On the part of government, this capital depreciation is based upon a faulty theory of stimulating house building. Their is ample evidence now to suggest that demand side stimulation of the housing sector, doesn’t stimulate supply one iota. If the proof from the American housing sector were not enough, we can easily look to more extreme cases like the UK. What it does do is inflate price without adding value, which stimulates another type of economic growth- the artificial stimulation of mortgages as a debt asset. And as the total sum of mortgage borrowing per home increases, servicing interest relative to repayment increases in ratio, with 40 year mortgages likely to become increasingly prevalent in the American economy if current trends continue.
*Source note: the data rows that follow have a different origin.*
DNA replication - Hoylesella enoeca
KEGG pathway peo03030
Organism: Hoylesella enoeca (Prokaryotes > Bacteria > Bacteroidota > Hoylesella)
Class: Genetic Information Processing > Replication and repair

## Genes
* AS203_07930: DNA polymerase III subunit epsilon [K02342; EC 2.7.7.7]
* AS203_05655: DNA polymerase III subunit epsilon [K02342; EC 2.7.7.7]
* AS203_01460: DNA polymerase III subunit alpha [K02337; EC 2.7.7.7]
* AS203_04465: DNA polymerase III subunit gamma/tau [K02343; EC 2.7.7.7]
* AS203_01675: DNA polymerase III subunit delta [K02341; EC 2.7.7.7]
* AS203_07650: DNA polymerase III subunit delta [K02340; EC 2.7.7.7]
* AS203_05660: DNA polymerase III subunit beta [K02338; EC 2.7.7.7]
* AS203_06615: replicative DNA helicase [K02314; EC 5.6.2.3]
* AS203_06070: DNA primase [K02316; EC 2.7.7.101]
* AS203_04890: single-stranded DNA-binding protein [K03111]
* AS203_11340: ribonuclease H [K03469; EC 3.1.26.4]
* AS203_00380: ribonuclease HII [K03470; EC 3.1.26.4]
* AS203_11830: DNA polymerase I [K02335; EC 2.7.7.7]
* AS203_07085: DNA ligase [K01972; EC 6.5.1.2]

So what does all this have to do with IQ and genetics I hear you ask? Well, because the effects of environment, nurture and socio-economics are modest, they do exist, and generating the type of benign economic and social conditions for economic opportunity and stable family formation is likely to produce a not insignificant boost the population level intelligence, overall. In particular, this would likely have a larger impact upon those who are not best served by American economic and social conditions.

This is a Swedish Adoption Study measuring IQ differences between genetic full siblings, with one adopted and the other remaining in place with the existing family. We actually have three things going on here, in terms of IQ gains and losses. First, a gain from socio-economics- as you can see the further up the socio-economic spectrum a child is placed the greater the IQ gain. Second, the family status of the adoptive home- as you can see an equal or minor shift in downward economic quintile actually results in a gain of IQ of between three and just under four points of IQ.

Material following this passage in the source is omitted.